Но моя бедная мать не успела свернуть в сторону и упала из седла прямо на камни. Ее отнесли в деревню на носилках. Я горько плакал, переживая за маму, а мне не хотели сказать, что с ней случилось. Она поправилась. Накануне праздника, вечером, она уже веселилась, хохотала. Ей разрешили вставать с постели, и все складывалось как нельзя лучше. И я тоже уже не плакал из-за мамы.
Но сейчас я просто заливался слезами, вспоминая ее больной, лежащей без сил; в те дни она меня особенно любила, баловала и еще больше, чем обычно, закармливала бисквитами, доставая их из-под подушки или из ящика тумбочки. Теперь я заливался слезами и плакал тем горше, чем ближе подъезжал к Сантьяго, ведь мать моя умерла и покоилась на убогом кладбище, поросшем высоким шумным бурьяном.
Моя мать умерла два года тому назад. Известие о ее смерти застигло меня в Лиме; там же я узнал, что мой отец и братья отправились в деревенскую глушь погостить на асиенде одного из моих дядюшек, надеясь хоть немного развеяться и смягчить боль страшной утраты. Поместье находилось далеко в горах, на другом берегу реки Мараньон. По дороге из Сантьяго я собирался туда заехать; путь мой лежал через горные перевалы и раскаленную незнакомую сельву.
Внезапно конь фыркнул. Легкий ветерок швырнул мне в лицо, чуть не ослепив меня, соломенную труху. Несколько пригоршней ячменной половы. А потом вдали, на холмистом плато, выросло селение Сантьяго, крыши которого в лучах закатного солнца отливали бронзой. К востоку же от поселка, на багряно-золотом холме, располагалось кладбище, казавшееся све же нарисованным красками шестого часа пополудни, и, взглянув на него, я совсем сник; неизбывная тоска сдавила мое сердце.

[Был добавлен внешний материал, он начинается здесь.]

A KEGG organism pathway
Organism: Nitrobacter vulgaris MLSD-S22
Only part of this genome's gene assignments is listed here.

Reactions
- Pyruvate => (S)-2-Acetolactate. (S)-2-Acetolactate + CO2 <=> 2 Pyruvate (R00226, EC 2.2.1.6). Catalysed by acetolactate synthase I/III small subunit: ilvN (ACS5HD_18020).
- Itaconate <=> Itaconyl-CoA. ATP + Itaconate + CoA <=> ADP + Orthophosphate + Itaconyl-CoA (R02404, EC 6.2.1.5). Catalysed by succinyl-CoA synthetase alpha subunit: sucD (ACS5HD_06885); succinyl-CoA synthetase beta subunit: sucC (ACS5HD_06890).

The pathway described above: C5-Branched dibasic acid metabolism - Nitrobacter vulgaris MLSD-S22
KEGG pathway nvb00660
Class: Metabolism > Carbohydrate metabolism
One subsystem of Kluyveromyces_lactis (Yeast-Species-GEMs, models), a genome-scale metabolic model of Kluyveromyces lactis: 184 reactions and 18 genes (part 1 of 2).

- D-glucose 6-phosphate → 1D-myo-inositol 1-phosphate in the cytoplasm. myo-inositol-1-phosphate synthase (EC 5.5.1.4), encoded by INO1 [Q6CQK5_KLULA].
- 1D-myo-inositol 1-phosphate + H2O → myo-inositol + phosphate in the cytoplasm. myo-inositol 1-phosphatase (EC 3.1.3.25), encoded by INM1 [YHR046C].
- dihydroxyacetone phosphate ⇌ glyceraldehyde 3-phosphate in the cytoplasm. triose-phosphate isomerase (EC 5.3.1.1), encoded by TPI1 [TPIS_KLULA].
- CDP-diacylglycerol (1-16:0, 2-16:1) + myo-inositol → H+ + CMP + 1-phosphatidyl-1D-myo-inositol (1-16:0, 2-16:1) in the endoplasmic reticulum membrane. PI synthase (1-16:0, 2-16:1), ER membrane (EC 2.7.8.11), encoded by PIS1 [Q6CQR2_KLULA].
- CDP-diacylglycerol (1-16:1, 2-16:1) + myo-inositol → H+ + CMP + 1-phosphatidyl-1D-myo-inositol (1-16:1, 2-16:1) in the endoplasmic reticulum membrane. PI synthase (1-16:1, 2-16:1), ER membrane (EC 2.7.8.11), encoded by PIS1 [Q6CQR2_KLULA].
- CDP-diacylglycerol (1-18:0, 2-16:1) + myo-inositol → H+ + CMP + 1-phosphatidyl-1D-myo-inositol (1-18:0, 2-16:1) in the endoplasmic reticulum membrane. PI synthase (1-18:0, 2-16:1), ER membrane (EC 2.7.8.11), encoded by PIS1 [Q6CQR2_KLULA].
- CDP-diacylglycerol (1-18:1, 2-16:1) + myo-inositol → H+ + CMP + 1-phosphatidyl-1D-myo-inositol (1-18:1, 2-16:1) in the endoplasmic reticulum membrane. PI synthase (1-18:1, 2-16:1), ER membrane (EC 2.7.8.11), encoded by PIS1 [Q6CQR2_KLULA].
- CDP-diacylglycerol (1-16:0, 2-18:1) + myo-inositol → H+ + CMP + 1-phosphatidyl-1D-myo-inositol (1-16:0, 2-18:1) in the endoplasmic reticulum membrane. PI synthase (1-16:0, 2-18:1), ER membrane (EC 2.7.8.11), encoded by PIS1 [Q6CQR2_KLULA].
- CDP-diacylglycerol (1-16:1, 2-18:1) + myo-inositol → H+ + CMP + 1-phosphatidyl-1D-myo-inositol (1-16:1, 2-18:1) in the endoplasmic reticulum membrane. PI synthase (1-16:1, 2-18:1), ER membrane (EC 2.7.8.11), encoded by PIS1 [Q6CQR2_KLULA].
- CDP-diacylglycerol (1-18:0, 2-18:1) + myo-inositol → H+ + CMP + 1-phosphatidyl-1D-myo-inositol (1-18:0, 2-18:1) in the endoplasmic reticulum membrane. PI synthase (1-18:0, 2-18:1), ER membrane (EC 2.7.8.11), encoded by PIS1 [Q6CQR2_KLULA].
- CDP-diacylglycerol (1-18:1, 2-18:1) + myo-inositol → H+ + CMP + 1-phosphatidyl-1D-myo-inositol (1-18:1, 2-18:1) in the endoplasmic reticulum membrane. PI synthase (1-18:1, 2-18:1), ER membrane (EC 2.7.8.11), encoded by PIS1 [Q6CQR2_KLULA].
- 1-phosphatidyl-1D-myo-inositol (1-16:0, 2-16:1) + ATP → H+ + ADP + 1-phosphatidyl-1D-myo-inositol 4-phosphate (1-16:0, 2-16:1) in the vacuolar membrane. phosphatidylinositol 4-kinase (1-16:0, 2-16:1), vacuolar membrane (EC 2.7.1.67), encoded by LSB6 [Q6CK27_KLULA].
- ATP + 1-phosphatidyl-1D-myo-inositol (1-16:1, 2-16:1) → H+ + ADP + 1-phosphatidyl-1D-myo-inositol 4-phosphate (1-16:1, 2-16:1) in the vacuolar membrane. phosphatidylinositol 4-kinase (1-16:1, 2-16:1), vacuolar membrane (EC 2.7.1.67), encoded by LSB6 [Q6CK27_KLULA].
- ATP + 1-phosphatidyl-1D-myo-inositol (1-18:0, 2-16:1) → H+ + ADP + 1-phosphatidyl-1D-myo-inositol 4-phosphate (1-18:0, 2-16:1) in the vacuolar membrane. phosphatidylinositol 4-kinase (1-18:0, 2-16:1), vacuolar membrane (EC 2.7.1.67), encoded by LSB6 [Q6CK27_KLULA].
- ATP + 1-phosphatidyl-1D-myo-inositol (1-18:1, 2-16:1) → H+ + ADP + 1-phosphatidyl-1D-myo-inositol 4-phosphate (1-18:1, 2-16:1) in the vacuolar membrane. phosphatidylinositol 4-kinase (1-18:1, 2-16:1), vacuolar membrane (EC 2.7.1.67), encoded by LSB6 [Q6CK27_KLULA].
- ATP + 1-phosphatidyl-1D-myo-inositol (1-16:0, 2-18:1) → H+ + ADP + 1-phosphatidyl-1D-myo-inositol 4-phosphate (1-16:0, 2-18:1) in the vacuolar membrane. phosphatidylinositol 4-kinase (1-16:0, 2-18:1), vacuolar membrane (EC 2.7.1.67), encoded by LSB6 [Q6CK27_KLULA].
- ATP + 1-phosphatidyl-1D-myo-inositol (1-16:1, 2-18:1) → H+ + ADP + 1-phosphatidyl-1D-myo-inositol 4-phosphate (1-16:1, 2-18:1) in the vacuolar membrane. phosphatidylinositol 4-kinase (1-16:1, 2-18:1), vacuolar membrane (EC 2.7.1.67), encoded by LSB6 [Q6CK27_KLULA].
- ATP + 1-phosphatidyl-1D-myo-inositol (1-18:0, 2-18:1) → H+ + ADP + 1-phosphatidyl-1D-myo-inositol 4-phosphate (1-18:0, 2-18:1) in the vacuolar membrane. phosphatidylinositol 4-kinase (1-18:0, 2-18:1), vacuolar membrane (EC 2.7.1.67), encoded by LSB6 [Q6CK27_KLULA].
- ATP + 1-phosphatidyl-1D-myo-inositol (1-18:1, 2-18:1) → H+ + ADP + 1-phosphatidyl-1D-myo-inositol 4-phosphate (1-18:1, 2-18:1) in the vacuolar membrane. phosphatidylinositol 4-kinase (1-18:1, 2-18:1), vacuolar membrane (EC 2.7.1.67), encoded by LSB6 [Q6CK27_KLULA].
- ATP + 1-phosphatidyl-1D-myo-inositol (1-16:0, 2-16:1) → ADP + H+ + 1-phosphatidyl-1D-myo-inositol 4-phosphate (1-16:0, 2-16:1) in the nucleus. phosphatidylinositol 4-kinase (1-16:0, 2-16:1), nucleus (EC 2.7.1.67), encoded by PIK1 [Q6CUT6_KLULA].
- ATP + 1-phosphatidyl-1D-myo-inositol 4-phosphate (1-16:0, 2-16:1) → ADP + H+ + 1-phosphatidyl-1D-myo-inositol 4,5-bisphosphate (1-16:0, 2-16:1) in the nucleus. PI 4-P 5-kinase (1-16:0, 2-16:1), nucleus (EC 2.7.1.68), encoded by MSS4 [Q6CY01_KLULA].
- H2O + 1-phosphatidyl-1D-myo-inositol 4,5-bisphosphate (1-16:0, 2-16:1) → 1D-myo-inositol 1,4,5-trisphosphate + H+ + diglyceride (1-16:0, 2-16:1) in the nucleus. PI 4,5-P2 phospholipase C (1-16:0, 2-16:1), nucleus (EC 3.1.4.11), encoded by PLC1 [Q6CSI9_KLULA].
- 1D-myo-inositol 1,4,5-trisphosphate + ATP + H+ → 1D-myo-inositol 1,4,5,6-tetrakisphosphate + ADP in the nucleus. inositol-1,4,5-triphosphate 6-kinase, nucleus (EC 2.7.1.151), encoded by ARG82 [Q6CQF9_KLULA].
- 1D-myo-inositol 1,4,5,6-tetrakisphosphate + ATP + H+ → ADP + myo-inositol 1,3,4,5,6-pentakisphosphate in the nucleus. inositol-1,4,5,6- tetrakisphosphate 3-kinase, nucleus (EC 2.7.1.151), encoded by ARG82 [Q6CQF9_KLULA].
- ATP + H+ + myo-inositol 1,3,4,5,6-pentakisphosphate → ADP + myo-inositol hexakisphosphate in the nucleus. inositol-1,3,4,5,6-pentakisphosphate 2-kinase (EC 2.7.1.158), encoded by IPK1 [IPK1_KLULA].
- 1D-myo-inositol 1,4,5-trisphosphate + ATP + H+ → 1D-myo-inositol 1,3,4,5-tetrakisphosphate + ADP in the nucleus. inositol-1,4,5-trisphosphate 3-kinase, nucleus (EC 2.7.1.151), encoded by ARG82 [Q6CQF9_KLULA].
- 1D-myo-inositol 1,3,4,5-tetrakisphosphate + ATP + H+ → ADP + myo-inositol 1,3,4,5,6-pentakisphosphate in the nucleus. inositol-1,3,4,5-triphosphate 6-kinase, nucleus (EC 2.7.1.151), encoded by ARG82 [Q6CQF9_KLULA].
- ATP + 1-phosphatidyl-1D-myo-inositol (1-16:1, 2-16:1) → ADP + H+ + 1-phosphatidyl-1D-myo-inositol 4-phosphate (1-16:1, 2-16:1) in the nucleus. phosphatidylinositol 4-kinase (1-16:1, 2-16:1), nucleus (EC 2.7.1.67), encoded by PIK1 [Q6CUT6_KLULA].
- ATP + 1-phosphatidyl-1D-myo-inositol 4-phosphate (1-16:1, 2-16:1) → ADP + H+ + 1-phosphatidyl-1D-myo-inositol 4,5-bisphosphate (1-16:1, 2-16:1) in the nucleus. PI 4-P 5-kinase (1-16:1, 2-16:1), nucleus (EC 2.7.1.68), encoded by MSS4 [Q6CY01_KLULA].
- H2O + 1-phosphatidyl-1D-myo-inositol 4,5-bisphosphate (1-16:1, 2-16:1) → 1D-myo-inositol 1,4,5-trisphosphate + H+ + diglyceride (1-16:1, 2-16:1) in the nucleus. PI 4,5-P2 phospholipase C (1-16:1, 2-16:1), nucleus (EC 3.1.4.11), encoded by PLC1 [Q6CSI9_KLULA].
Purine metabolism - Flagellimonas aurea
KEGG pathway faw00230
Organism: Flagellimonas aurea (Prokaryotes > Bacteria > Bacteroidota > Flagellimonas)
Only part of this genome's gene assignments is listed here.
Class: Metabolism > Nucleotide metabolism

De novo purine biosynthesis, PRPP + glutamine => IMP (module M00048, complete in this genome)
(1) 5-Phospho-alpha-D-ribose 1-diphosphate + L-Glutamine => 5-Phosphoribosylamine. Reaction R01072. No gene of this genome is placed on this step.
(2) 5-Phosphoribosylamine => 5'-Phosphoribosylglycinamide. ATP + 5-Phosphoribosylamine + Glycine <=> ADP + Orthophosphate + 5'-Phosphoribosylglycinamide (R04144, EC 6.3.4.13). Catalysed by phosphoribosylamine---glycine ligase: purD (ABWH94_03450).
(3) 5'-Phosphoribosylglycinamide => 5'-Phosphoribosyl-N-formylglycinamide. Reaction R04325 or R06974. No gene of this genome is placed on this step.
(4) 5'-Phosphoribosyl-N-formylglycinamide => 2-(Formamido)-N1-(5'-phosphoribosyl)acetamidine. ATP + 5'-Phosphoribosyl-N-formylglycinamide + L-Glutamine + H2O <=> ADP + Orthophosphate + 2-(Formamido)-N1-(5'-phosphoribosyl)acetamidine + L-Glutamate (R04463, EC 6.3.5.3). Catalysed by phosphoribosylformylglycinamidine synthase: purL (ABWH94_10950).
(5) 2-(Formamido)-N1-(5'-phosphoribosyl)acetamidine => Aminoimidazole ribotide. Reaction R04208. No gene of this genome is placed on this step.
(6) Aminoimidazole ribotide => 5-Carboxyamino-1-(5-phospho-D-ribosyl)imidazole. Reaction R07404. No gene of this genome is placed on this step.
(7) 5-Carboxyamino-1-(5-phospho-D-ribosyl)imidazole <=> 1-(5-Phospho-D-ribosyl)-5-amino-4-imidazolecarboxylate. Reaction R07405. No gene of this genome is placed on this step.
(8) 1-(5-Phospho-D-ribosyl)-5-amino-4-imidazolecarboxylate <=> 1-(5'-Phosphoribosyl)-5-amino-4-(N-succinocarboxamide)-imidazole. ATP + 1-(5-Phospho-D-ribosyl)-5-amino-4-imidazolecarboxylate + L-Aspartate <=> ADP + Orthophosphate + 1-(5'-Phosphoribosyl)-5-amino-4-(N-succinocarboxamide)-imidazole (R04591, EC 6.3.2.6). Catalysed by phosphoribosylaminoimidazole-succinocarboxamide synthase: ABWH94_09160.
(9) 1-(5'-Phosphoribosyl)-5-amino-4-(N-succinocarboxamide)-imidazole <=> 1-(5'-Phosphoribosyl)-5-amino-4-imidazolecarboxamide. 1-(5'-Phosphoribosyl)-5-amino-4-(N-succinocarboxamide)-imidazole <=> Fumarate + 1-(5'-Phosphoribosyl)-5-amino-4-imidazolecarboxamide (R04559, EC 4.3.2.2). Catalysed by adenylosuccinate lyase: purB (ABWH94_11275).
(10) 1-(5'-Phosphoribosyl)-5-amino-4-imidazolecarboxamide => 1-(5'-Phosphoribosyl)-5-formamido-4-imidazolecarboxamide. 10-Formyltetrahydrofolate + 1-(5'-Phosphoribosyl)-5-amino-4-imidazolecarboxamide <=> Tetrahydrofolate + 1-(5'-Phosphoribosyl)-5-formamido-4-imidazolecarboxamide (R04560, EC 2.1.2.3). Catalysed by phosphoribosylaminoimidazolecarboxamide formyltransferase / IMP cyclohydrolase: purH (ABWH94_06380).
(11) 1-(5'-Phosphoribosyl)-5-formamido-4-imidazolecarboxamide <=> IMP. IMP + H2O <=> 1-(5'-Phosphoribosyl)-5-formamido-4-imidazolecarboxamide (R01127, EC 3.5.4.10). Catalysed by phosphoribosylaminoimidazolecarboxamide formyltransferase / IMP cyclohydrolase: purH.

Adenine ribonucleotide biosynthesis, IMP => ADP,ATP (module M00049, complete in this genome)
(1) IMP => N6-(1,2-Dicarboxyethyl)-AMP. Reaction R01135. No gene of this genome is placed on this step.
(2) N6-(1,2-Dicarboxyethyl)-AMP => AMP. N6-(1,2-Dicarboxyethyl)-AMP <=> Fumarate + AMP (R01083, EC 4.3.2.2). Catalysed by adenylosuccinate lyase: purB.
(3) AMP <=> ADP. ATP + AMP <=> 2 ADP (R00127, EC 2.7.4.3). Catalysed by adenylate kinase: ABWH94_07405.
(4) ADP <=> ATP. Reaction R00331. No gene of this genome is placed on this step.

Guanine ribonucleotide biosynthesis, IMP => GDP,GTP (module M00050, partly present)
(1) IMP => Xanthosine 5'-phosphate. Reaction R01130. No gene of this genome is placed on this step.
(2) Xanthosine 5'-phosphate => GMP. ATP + Xanthosine 5'-phosphate + Ammonia <=> AMP + Diphosphate + GMP (R01230, EC 6.3.5.2). Catalysed by GMP synthase (glutamine-hydrolysing): guaA (ABWH94_17075). Alternatively: ATP + Xanthosine 5'-phosphate + L-Glutamine + H2O <=> AMP + Diphosphate + GMP + L-Glutamate (R01231, EC 6.3.5.2). Catalysed by GMP synthase (glutamine-hydrolysing): guaA.
(3) GMP <=> GDP. ATP + GMP <=> ADP + GDP (R00332, EC 2.7.4.8). Catalysed by guanylate kinase: gmk (ABWH94_02730).
(4) GDP <=> GTP. Reaction R00330. No gene of this genome is placed on this step.

Guanine ribonucleotide degradation, GMP => Urate (module M00959, partly present)
(1) GMP => Guanosine. GMP + H2O <=> Guanosine + Orthophosphate (R01227, EC 3.1.3.5). Catalysed by 5'-nucleotidase: ABWH94_11570; 5'/3'-nucleotidase: surE (ABWH94_06340).
(2) Guanosine <=> Guanine. Guanosine + Orthophosphate <=> Guanine + alpha-D-Ribose 1-phosphate (R02147, EC 2.4.2.1). Catalysed by purine-nucleoside phosphorylase: deoD (ABWH94_18515).
(3) Guanine => Xanthine. Reaction R01676. No gene of this genome is placed on this step.
(4) Xanthine => Urate. Reaction R02103 or R02107. No gene of this genome is placed on this step.

Further reactions
- IMP => Inosine. IMP + H2O <=> Inosine + Orthophosphate (R01126, EC 3.1.3.5). Catalysed by 5'-nucleotidase: ABWH94_11570; 5'/3'-nucleotidase: surE.
- AMP => Adenosine. AMP + H2O <=> Adenosine + Orthophosphate (R00183, EC 3.1.3.5). Catalysed by 5'-nucleotidase: ABWH94_11570; 5'/3'-nucleotidase: surE.
- Inosine <=> Hypoxanthine. Inosine + Orthophosphate <=> Hypoxanthine + alpha-D-Ribose 1-phosphate (R01863, EC 2.4.2.1). Catalysed by purine-nucleoside phosphorylase: deoD.
- Adenine <=> Deoxyadenosine. Deoxyadenosine + Orthophosphate <=> Adenine + 2-Deoxy-D-ribose 1-phosphate (R02557, EC 2.4.2.1). Catalysed by purine-nucleoside phosphorylase: deoD.
- Deoxyadenosine => dAMP. ATP + Deoxyadenosine <=> ADP + dAMP (R02089, EC 2.7.1.76). Catalysed by deoxyadenosine/deoxycytidine kinase: ABWH94_00490.
- dAMP <=> dADP. ATP + dAMP <=> ADP + dADP (R01547, EC 2.7.4.3). Catalysed by adenylate kinase: ABWH94_07405.
- dAMP <=> Deoxyadenosine. dAMP + H2O <=> Deoxyadenosine + Orthophosphate (R02088, EC 3.1.3.5). Catalysed by 5'-nucleotidase: ABWH94_11570; 5'/3'-nucleotidase: surE.
- Deoxyinosine <=> Hypoxanthine. Deoxyinosine + Orthophosphate <=> Hypoxanthine + 2-Deoxy-D-ribose 1-phosphate (R02748, EC 2.4.2.1). Catalysed by purine-nucleoside phosphorylase: deoD.
- Adenosine <=> Adenine. Adenosine + Orthophosphate <=> Adenine + alpha-D-Ribose 1-phosphate (R01561, EC 2.4.2.1). Catalysed by purine-nucleoside phosphorylase: deoD.
- Xanthosine 5'-phosphate => Xanthosine. Xanthosine 5'-phosphate + H2O <=> Xanthosine + Orthophosphate (R02719, EC 3.1.3.5). Catalysed by 5'-nucleotidase: ABWH94_11570; 5'/3'-nucleotidase: surE.
- Xanthosine <=> Xanthine. Xanthosine + Orthophosphate <=> Xanthine + alpha-D-Ribose 1-phosphate (R02297, EC 2.4.2.1). Catalysed by purine-nucleoside phosphorylase: deoD.
- dGMP <=> Deoxyguanosine. dGMP + H2O <=> Deoxyguanosine + Orthophosphate (R01968, EC 3.1.3.5). Catalysed by 5'-nucleotidase: ABWH94_11570; 5'/3'-nucleotidase: surE.
- dGMP <=> dGDP. ATP + dGMP <=> ADP + dGDP (R02090, EC 2.7.4.8). Catalysed by guanylate kinase: gmk.
- N6-Succino-2-amino-2'-deoxyadenylate => dZMP. N6-Succino-2-amino-2'-deoxyadenylate <=> dZMP + Fumarate (R12851, EC 4.3.2.2). Catalysed by adenylosuccinate lyase: purB.
- dZMP => dZDP. dZMP + ATP <=> dZDP + ADP (R12852, EC 2.7.4.8). Catalysed by guanylate kinase: gmk.
- Deoxyguanosine <=> Guanine. Deoxyguanosine + Orthophosphate <=> Guanine + 2-Deoxy-D-ribose 1-phosphate (R01969, EC 2.4.2.1). Catalysed by purine-nucleoside phosphorylase: deoD.
- 3'-AMP => Adenosine. 3'-AMP + H2O <=> Adenosine + Orthophosphate (R01562, EC 3.1.3.6). Catalysed by 5'/3'-nucleotidase: surE.
- Guanosine 3'-phosphate => Guanosine. Guanosine 3'-phosphate + H2O <=> Guanosine + Orthophosphate (R02148, EC 3.1.3.6). Catalysed by 5'/3'-nucleotidase: surE.
- Sulfate => Adenylyl sulfate. ATP + Sulfate <=> Diphosphate + Adenylyl sulfate (R00529, EC 2.7.7.4). Catalysed by sulfate adenylyltransferase subunit 2: cysD (ABWH94_00445).

Modules complete in this genome
- De novo purine biosynthesis, PRPP + glutamine => IMP (M00048)
- Adenine ribonucleotide biosynthesis, IMP => ADP,ATP (M00049)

До поселка я добрался к ночи. Доехав до последнего перекрестка и свернув на свою улицу, я заметил человека, сидевшего на каменной скамье возле входа в дом. Вид у него был одинокий. Очень. Настолько одинокий, что мне стало страшно, и страх заглушил даже чувство мистической скорби, владевшее мной. Подействовало на меня и ощущение почти полного покоя, которым веяло от прислонившейся к побеленной стене фигуры, окутанной мягким сумеречным светом. Я вдруг так разнервничался, что слезы на моих глазах высохли. Я подошел к дому. Из дверей вышел мой старший брат Анхель и кинулся ко мне, раскрыв объятия, Несколько дней назад ему пришлось покинуть асиенду и приехать сюда по делам.
В ту ночь, скудно отужинав, мы до утра не сомкнули глаз. Я облазил дом сверху донизу, прошелся по коридорам, заглянул во все комнаты, в каждый закуток, и хотя Анхель пробовал отговорить меня от беготни по старому и столь дорогому моему сердцу дому, похоже, ему тоже нравилось растравлять себя, возвращаясь в призрачные владения прошлого, в те времена, светлее которых не было в нашей жизни.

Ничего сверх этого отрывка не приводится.